Finding Refuge

Floods destroy crops and homes,
but they can also restore wildlife
Monday, August 4, 2003 | 12:00 a.m. CDT; updated 10:46 a.m. CDT, Sunday, July 20, 2008

After the flood of 1993, John Sam Williamson’s 1,100 acres of corn, soybeans and wheat were under nine feet of water or covered by three feet of sand.

Williamson, whose family has farmed the McBaine land for six generations, lost all of his crops that year.

“We’ve had our farm flooded five times; after other floods, we were able to plant or harvest,” he said. “In 1993, we lost our entire crop.”

Besides being covered with sand and water, Williamson’s land housed sporadic scours, or “blew holes,” created by fast-moving flood water. One of the water-filled holes measured 75 feet deep.

Farmers along the Missouri River saw similar damage to their land, but government and conservation officials saw past the damage and realized they had an opportunity to rejuvenate habitats that once thrived along the river.

Mike Schroer, wildlife regional supervisor for the Missouri Conservation Department’s central region, said that while the opportunity to create habitats always exists, the flood of 1993 persuaded a lot of people to sell their land for conservation purposes.

“People along the river had been flooded several times, but this was the worst one and they more or less gave up on it,” he said.

Williamson was not one of those people.

“If the land is ruined and cannot be put into production, I wouldn’t criticize a farmer for selling his land,” he said. “It’s a landowner’s right, although a lot of this business of restoring land to its ‘natural state’ is a bunch of b.s.”

Williamson spent large amounts of money and energy clearing his land.

“We tried to move some of the sand with scrapers, and it was a monumental task,” he said. “We also deep-plowed six feet deep — the plow was pulled with four bulldozers.”

Although some farmers disagree with using farmland as wildlife habitats, Tom Bell, refuge manager for the Big Muddy National Fish and Wildlife Refuge, said the flood of 1993 produced land that was usable for wildlife habitats, but not suitable for farming.

“The flood jump-started our efforts — a really big push to acquire land and create wildlife refuges came after 1993, because land restoration is so expensive and some people didn’t want to farm anymore.”

Habitats along the Missouri River are owned and operated by several agencies, including the Fish and Wildlife Service, the Missouri Department of Conservation and the Army Corps of Engineers.

Schroer said the goal for these agencies is mainly restoring floodplains and creating wildlife habitats.

Agencies acquire land for the refuges often because sellers approach them, Bell said. After they receive information about a tract, the land is evaluated for its potential to maintain a wildlife habitat.

Williamson said he was never directly approached about selling his land, but “several groups told me if I wanted to sell, here are some people you can call.”

One of the obstacles in creating refuges, Schroer said, is the misconception some landowners have about the process.

“It’s very opportunistic — we wait for potential sellers to come to us,” he said. “There might be an isolated tract that we’re interested in, and we’ll approach the landowner and see if they’re willing to sell.”
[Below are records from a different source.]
One subsystem of PlantCoreMetabolism v2.0.0 (cropsinsilico/tissue-specific-FBA-models), a genome-scale metabolic model of an organism or community that the file does not name: 3 reactions.

1. CHORISMATEMUT-RXN:Chorismate mutase, EC 5.4.99.5
   Chorismate -> Prephenate  (plastid)

2. PREPHENATE-TRANSAMINE-RXN:glutamate-prephenate aminotransferase, EC 2.6.1.79
   L-Glutamate + Prephenate -> 2-KETOGLUTARATE + CPD-659  (plastid)

3. RXN-5682:NIL, EC 1.3.1.43
   CPD-659 + NADP -> CARBON-DIOXIDE + L-Tyrosine + NADPH  (plastid)

Subsystem: tyrosinebiosynthesisII
Purine synthesis in Paenibacillus sp HGH0039
Subsystem of AGORA2 Paenibacillus sp HGH0039, a genome-scale metabolic model of Paenibacillus sp HGH0039, version 2.01. It holds 12 reactions and 13 genes.
Reactions are grouped by the subsystem they have in other AGORA2 strains.

1. adenylsuccinate lyase, EC 4.3.2.2
   N6-(1,2-Dicarboxyethyl)-AMP <=> AMP + Fumarate  (cytoplasm)
   Genes: HMPREF1207_RS09300

2. adenylosuccinate lyase, EC 4.3.2.2
   (S)-2-[5-Amino-1-(5-phospho-D-ribosyl)imidazole-4-carboxamido]succinate <=> 5-Amino-1-(5-Phospho-D-ribosyl)imidazole-4-carboxamide + Fumarate  (cytoplasm)
   Genes: HMPREF1207_RS09300

3. Phosphoribosylaminoimidazolecarboxamide Formyltransferase, EC 2.1.2.3
   10-Formyltetrahydrofolate + 5-Amino-1-(5-Phospho-D-ribosyl)imidazole-4-carboxamide <=> 5-Formamido-1-(5-phospho-D-ribosyl)imidazole-4-carboxamide + 5,6,7,8-Tetrahydrofolate  (cytoplasm)
   Genes: HMPREF1207_RS09260 and HMPREF1207_RS09260

4. IMP Cyclohydrolase, EC 2.1.2.3, 3.5.4.10
   H2O + IMP <=> 5-Formamido-1-(5-phospho-D-ribosyl)imidazole-4-carboxamide  (cytoplasm)
   Genes: HMPREF1207_RS09260 and HMPREF1207_RS09260

5. Glutamine Phosphoribosyldiphosphate Amidotransferase, EC 2.4.2.14
   L-glutamine + H2O + 5-Phospho-alpha-D-ribose 1-diphosphate => L-glutamate + Diphosphate + 5-Phospho-beta-D-ribosylamine  (cytoplasm)
   Genes: HMPREF1207_RS09275

6. phosphoribosylglycinamide synthetase, EC 6.3.4.13
   ATP + Glycine + 5-Phospho-beta-D-ribosylamine => ADP + N1-(5-Phospho-D-ribosyl)glycinamide + H+ + phosphate  (cytoplasm)
   Genes: HMPREF1207_RS09255

7. phosphoribosylglycinamide formyltransferase, irreversible, EC 2.1.2.2
   10-Formyltetrahydrofolate + N1-(5-Phospho-D-ribosyl)glycinamide => N2-Formyl-N1-(5-phospho-D-ribosyl)glycinamide + H+ + 5,6,7,8-Tetrahydrofolate  (cytoplasm)
   Genes: HMPREF1207_RS09265

8. Phosphoribosylformylglycinamidine Synthase, EC 6.3.5.3
   ATP + N2-Formyl-N1-(5-phospho-D-ribosyl)glycinamide + L-glutamine + H2O => ADP + 2-(Formamido)-N1-(5-phospho-D-ribosyl)acetamidine + L-glutamate + H+ + phosphate  (cytoplasm)
   Genes: HMPREF1207_RS09290 and HMPREF1207_RS09285 and HMPREF1207_RS09280

9. phosphoribosylaminoimidazole synthase, EC 6.3.3.1
   ATP + 2-(Formamido)-N1-(5-phospho-D-ribosyl)acetamidine => ADP + 5-amino-1-(5-phospho-D-ribosyl)imidazole + 2 H+ + phosphate  (cytoplasm)
   Genes: HMPREF1207_RS09270

10. Phosphoribosylaminoimidazole carboxylase, EC 4.1.1.21
   5-amino-1-(5-phospho-D-ribosyl)imidazole + ATP + Bicarbonate => 5-amino-1-(5-phospho-D-ribosyl)imidazole-4-carboxylate + ADP + H+ + phosphate  (cytoplasm)
   Genes: HMPREF1207_RS09310 and HMPREF1207_RS09305

11. phosphoribosylaminoimidazolesuccinocarboxamide synthase, EC 6.3.2.6
   5-amino-1-(5-phospho-D-ribosyl)imidazole-4-carboxylate + L-aspartate + ATP => (S)-2-[5-Amino-1-(5-phospho-D-ribosyl)imidazole-4-carboxamido]succinate + ADP + H+ + phosphate  (cytoplasm)
   Genes: HMPREF1207_RS09295

12. GAR transformylase-T, EC 2.1.2.-
   ATP + Formate + N1-(5-Phospho-D-ribosyl)glycinamide => ADP + N2-Formyl-N1-(5-phospho-D-ribosyl)glycinamide + H+ + phosphate  (cytoplasm)
   Genes: HMPREF1207_RS23920

Genes: HMPREF1207_RS09300, HMPREF1207_RS09260, HMPREF1207_RS09310, HMPREF1207_RS09305, HMPREF1207_RS09265, HMPREF1207_RS23920, HMPREF1207_RS09275, HMPREF1207_RS09255, HMPREF1207_RS09270, HMPREF1207_RS09295, HMPREF1207_RS09290, HMPREF1207_RS09285, HMPREF1207_RS09280
- 4-aminobenzoyl-glutamate [extracellular space] <=> 4-aminobenzoyl-glutamate [periplasm]. P-aminobenzoyl glutamate transport via diffusion (extracellular to periplasm), encoded by JOLBCOOK_00691 or JOLBCOOK_00818 or JOLBCOOK_02821 or JOLBCOOK_03439.
- 4-Hydroxybenzaldehyde [extracellular space] <=> 4-Hydroxybenzaldehyde [periplasm]. 4-hydroxybenzaldehyde transport via diffusion (extracellular to periplasm), encoded by JOLBCOOK_02427 or JOLBCOOK_04245.
- 4-Hydroxybenzoate [extracellular space] <=> 4-Hydroxybenzoate [periplasm]. 4-Hydroxybenzoate transport (extracellular), encoded by JOLBCOOK_02427 or JOLBCOOK_04245.
- N-Acetylneuraminate [extracellular space] <=> N-Acetylneuraminate [periplasm]. N-acetylneuraminate transport via diffusion (extracellular to periplasm), encoded by JOLBCOOK_00691 or JOLBCOOK_00818 or JOLBCOOK_01977.
- Adenosine [extracellular space] <=> Adenosine [periplasm]. Adenosine transport via diffusion (extracellular to periplasm), encoded by JOLBCOOK_02837.
- (2R,4S)-2-methyl-2,3,3,4-tetrahydroxytetrahydrofuran [extracellular space] <=> (2R,4S)-2-methyl-2,3,3,4-tetrahydroxytetrahydrofuran [periplasm]. Ai2 transport, outer membrane, encoded by JOLBCOOK_00691 or JOLBCOOK_00818 or JOLBCOOK_02821 or JOLBCOOK_03439.
- Arsenate [extracellular space] <=> Arsenate [periplasm]. Arsenate transporter (extracellular to periplasm), encoded by JOLBCOOK_02427 or JOLBCOOK_04245.
- Butanol [extracellular space] <=> Butanol [periplasm]. Butanol transport via diffusion (extracellular to periplasm), encoded by JOLBCOOK_02427 or JOLBCOOK_04245.
- Benzyl alcohol [periplasm] <=> Benzyl alcohol [extracellular space]. Benzyl alcohol transport via diffusion (extraorganism to periplasm), encoded by JOLBCOOK_02427 or JOLBCOOK_04245.
- Benzaldehyde [periplasm] <=> Benzaldehyde [extracellular space]. Benzaldehyde transport via diffusion (Extra-organism to periplasm), encoded by JOLBCOOK_02427 or JOLBCOOK_04245.
- Benzoate [extracellular space] <=> Benzoate [periplasm]. Benzoate transport via diffusion (extracellular to periplasm), encoded by JOLBCOOK_02427 or JOLBCOOK_04245.
- Chloramphenicol [periplasm] + H+ [periplasm] => Chloramphenicol [extracellular space] + H+ [cytosol]. Chloramphenicol transport via TolC system, encoded by (JOLBCOOK_01101 and JOLBCOOK_01177 and JOLBCOOK_03031) or (JOLBCOOK_01177 and JOLBCOOK_01178 and JOLBCOOK_03031) or (JOLBCOOK_02616 and JOLBCOOK_02617 and JOLBCOOK_02618) or (JOLBCOOK_03316 and JOLBCOOK_03317 and JOLBCOOK_03318).
- Chromate [extracellular space] <=> Chromate [periplasm]. Cromate transport via diffusion (extracellular to periplasm), encoded by JOLBCOOK_02427 or JOLBCOOK_04245.
- Deoxyadenosine [extracellular space] <=> Deoxyadenosine [periplasm]. Deoxyadenosine transport via diffusion (extracellular to periplasm), encoded by JOLBCOOK_02837.
- Deoxycytidine [extracellular space] <=> Deoxycytidine [periplasm]. Deoxycytidine transport via diffusion (extracellular to periplasm), encoded by JOLBCOOK_02837.
- Dodecanoate (n-C12:0) [extracellular space] => Dodecanoate (n-C12:0) [periplasm]. Fatty acid (dodecanoate) transport via facilitated irreversible diffusion (extracellular to periplasm), encoded by JOLBCOOK_02149.
- Doxorubicin [periplasm] + H+ [periplasm] => Doxorubicin [extracellular space] + H+ [cytosol]. Doxorubicin transport via TolC system, encoded by (JOLBCOOK_01101 and JOLBCOOK_01177 and JOLBCOOK_03031) or (JOLBCOOK_01177 and JOLBCOOK_01178 and JOLBCOOK_03031).
- Deoxyuridine [extracellular space] <=> Deoxyuridine [periplasm]. Deoxyuridine transport via diffusion (extracellular to periplasm), encoded by JOLBCOOK_02837.
- FAD [periplasm] <=> FAD [extracellular space]. FAD transport, outer membrane, encoded by JOLBCOOK_00691 or JOLBCOOK_00818 or JOLBCOOK_02821 or JOLBCOOK_03439.
- Fe(III)dicitrate [extracellular space] + H+ [periplasm] => Fe(III)dicitrate [periplasm] + H+ [cytosol]. Ferric-dicitrate transport via ton system (extracellular), encoded by (JOLBCOOK_00967 and JOLBCOOK_02678) or (JOLBCOOK_00207 and JOLBCOOK_03011 and JOLBCOOK_03012) or (JOLBCOOK_00207 and JOLBCOOK_03011 and JOLBCOOK_03012 and JOLBCOOK_03945).
- Ferric 2,3-dihydroxybenzoylserine [extracellular space] + H+ [periplasm] => Ferric 2,3-dihydroxybenzoylserine [periplasm] + H+ [cytosol]. Ferric 2,3-dihydroxybenzoylserine transport via ton system (extracellular), encoded by (JOLBCOOK_03011 and JOLBCOOK_03012) or (JOLBCOOK_00207 and JOLBCOOK_03011 and JOLBCOOK_03012) or (JOLBCOOK_02831 and JOLBCOOK_03011 and JOLBCOOK_03012) or (JOLBCOOK_00207 and JOLBCOOK_02831 and JOLBCOOK_03011 and JOLBCOOK_03012).
- Fe-enterobactin [extracellular space] + H+ [periplasm] => Fe-enterobactin [periplasm] + H+ [cytosol]. Fe-enterobactin transport via ton system (extracellular), encoded by JOLBCOOK_00967 or (JOLBCOOK_00207 and JOLBCOOK_03011 and JOLBCOOK_03012) or (JOLBCOOK_02640 and JOLBCOOK_03011 and JOLBCOOK_03012) or (JOLBCOOK_00207 and JOLBCOOK_02640 and JOLBCOOK_03011 and JOLBCOOK_03012).
- Generic ferrioxamine-Fe-III [extracellular space] + H+ [periplasm] => Generic ferrioxamine-Fe-III [periplasm] + H+ [cytosol]. Ferroxamine transport via ton system (extracellular), encoded by (JOLBCOOK_00758 and JOLBCOOK_00967) or (JOLBCOOK_00207 and JOLBCOOK_03011 and JOLBCOOK_03012) or (JOLBCOOK_01450 and JOLBCOOK_03011 and JOLBCOOK_03012) or (JOLBCOOK_00207 and JOLBCOOK_00413 and JOLBCOOK_03011 and JOLBCOOK_03012) or (JOLBCOOK_00207 and JOLBCOOK_00511 and JOLBCOOK_03011 and JOLBCOOK_03012).
- FMN C17H19N4O9P [periplasm] <=> FMN C17H19N4O9P [extracellular space]. FMN transport, outer membrane, encoded by JOLBCOOK_00691 or JOLBCOOK_00818 or JOLBCOOK_02821 or JOLBCOOK_03439.
- Fusidic acid [periplasm] + H+ [periplasm] => Fusidic acid [extracellular space] + H+ [cytosol]. Fusidic acid transport via TolC system, encoded by (JOLBCOOK_01101 and JOLBCOOK_01177 and JOLBCOOK_03031) or (JOLBCOOK_01177 and JOLBCOOK_01178 and JOLBCOOK_03031).
- Guanine [extracellular space] <=> Guanine [periplasm]. Guanine transport via diffusion (extracellular to periplasm), encoded by JOLBCOOK_02427 or JOLBCOOK_02837 or JOLBCOOK_04245.
- Hexadecanoate (n-C16:0) [extracellular space] => Hexadecanoate (n-C16:0) [periplasm]. Hexadecanoate transport via facilitated irreversible diffusion (extracellular to periplasm), encoded by JOLBCOOK_02149.
One subsystem of 2702.329 (emmamglass/bacterialvaginosis_interactions), a genome-scale metabolic model of Gardnerella vaginalis: 13 reactions and 19 genes.
The model file names no subsystems; reactions are grouped by the subsystem or pathway that their identifiers have in BiGG, VMH, KEGG or MetaCyc.

reaction | equation | compartment | EC | gene rule | PMID
1,4-alpha-D-Glucan:orthophosphate alpha-D-glucosyltransferase | Glucose-1-phosphate + Amylose <-> Phosphate + Starch | cytosol | 2.4.1.1 | gvg:HMPREF0421_21288 or gvg:HMPREF0421_20237 or gvg:HMPREF0421_21227 or gvh:HMPREF9231_0306 or gvh:HMPREF9231_0024 or gvh:HMPREF9231_1311 or gva:HMPREF0424_0610 | -
beta-D-Glucose 1-phosphate 1,6-phosphomutase | beta-D-Glucose 1-phosphate <-> beta-D-Glucose 6-phosphate | cytosol | 5.4.2.6 | mbu:Mbur_1556 or gvh:HMPREF9231_0274 or aarg:Aargi30884_05980 | -
D-Glucoside glucohydrolase | D-Glucoside + H2O <-> ROH + D-Glucose | cytosol | 3.2.1.21 | now:GBF35_11770 or noa:BKM31_32915 | -
1,4-beta-D-Glucan glucohydrolase | Cellopentaose + H2O <-> Cellotetraose + D-Glucose | cytosol | 3.2.1.74 | - | -
1,4-beta-D-Glucan glucohydrolase | Cellohexaose + H2O <-> D-Glucose + Cellopentaose | cytosol | 3.2.1.74 | - | -
1,4-beta-D-Glucan glucohydrolase | Celloheptaose + H2O <-> Cellohexaose + D-Glucose | cytosol | 3.2.1.74 | - | -
Cellobiose Glucohydrolase | CELB + H2O <-> 2 beta-D-Glucose | cytosol | 3.2.1.21 | now:GBF35_11770 or noa:BKM31_32915 | -
Isomaltose 6-alpha-D-glucanohydrolase | Brachiose + H2O <-> beta-D-Glucose + ALPHA-D-GLUCOSE | cytosol | 3.2.1.10 | gvg:HMPREF0421_20204 | -
Alpha,Alpha-Trehalose:Orthophosphate Beta-D-Glucosyltransferase | beta-D-Glucose 1-phosphate + ALPHA-D-GLUCOSE -> TRHL + Phosphate | cytosol | 2.4.1.64 | tmt:Tmath_0805 | -
Maltose alpha-D-glucosylmutase | Maltose <-> TRHL | cytosol | 5.4.99.16 | gvg:HMPREF0421_20243 | -
maltose glucohydrolase | Maltose + H2O <-> 2 ALPHA-D-GLUCOSE | cytosol | 3.2.1.20 | bfr:BF1397 or ane:AN27039_2097 or aft:BBF96_01660 | -
R06088 | H2O + Sucrose <-> FRUCTOSE + ALPHA-D-GLUCOSE | cytosol | 3.2.1.20, 3.2.1.26, 3.2.1.48 | bfr:BF1397 or ane:AN27039_2097 or aft:BBF96_01660 | -
Hexokinase | ATP + FRUCTOSE <-> ADP + H+ + 6-O-phosphonato-beta-D-fructofuranose | cytosol | 2.7.1.1, 2.7.1.4 | gvh:HMPREF9231_0350 | -

Genes: gvg:HMPREF0421_21288, gvg:HMPREF0421_20237, gvg:HMPREF0421_21227, gvh:HMPREF9231_0306, gvh:HMPREF9231_0024, gvh:HMPREF9231_1311, gva:HMPREF0424_0610, mbu:Mbur_1556, gvh:HMPREF9231_0274, aarg:Aargi30884_05980, now:GBF35_11770, noa:BKM31_32915, tmt:Tmath_0805, bfr:BF1397, ane:AN27039_2097, aft:BBF96_01660, gvh:HMPREF9231_0350, gvg:HMPREF0421_20204, gvg:HMPREF0421_20243

Subsystem: Starch and sucrose metabolism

The habitats are maintained in a variety of conditions, such as marshes and wetlands. The large sand deposits left after the flood have also proven to be valuable environments, Schroer said.

“Some of the big sand piles have established some neat river communities as far as plant diversity,” he said.

Maureen Gallagher, wildlife biologist for the Big Muddy National Fish and Wildlife Refuge, agreed that the habitats house a diversity of species, including some, like the pallid sturgeon, that appear on the endangered species list.

Big Muddy owns refuge tracts in eight counties, encompassing 8,654 acres. J.C. Bryant, Big Muddy’s first manager, said the change in the habitats since the project’s beginning in 1994 is remarkable.

“I think it’s amazing. When I looked at the land in 1994, it was a devastated environment, and the sociology was devastating — people were hurting,” he said. “After various agencies bought some land and took it out of farming, I’ve seen it come back.”

Williamson, however, thinks agricultural markets have been hurt by taking land out of production.

“I was taught that the job of the American farmer is to feed the world, and 70 percent of people in the world are hungry,” he said. “We’re losing our markets to other countries — South America now produces more soybeans than we do.”

Schroer said that while the habitats do take some land out of production, the new growth helps farmers.

“A lot of our lands are reforested, which helps slow down the waters and can help protect crops,” he said. “Some don’t have the understanding that the more we’re able to do, it helps them. We’re not going to go in and try to take over anything.”

Williamson said he has many friends who have sold their land to conservation agencies for various reasons, and he doesn’t begrudge them.

“I realize restoring my land was a considerable expense, and an economist would have said it wasn’t worth it,” he said. “But farmers are stubborn, and we don’t like to change our ways. We spend money on our land to grow crops because that’s what we do.”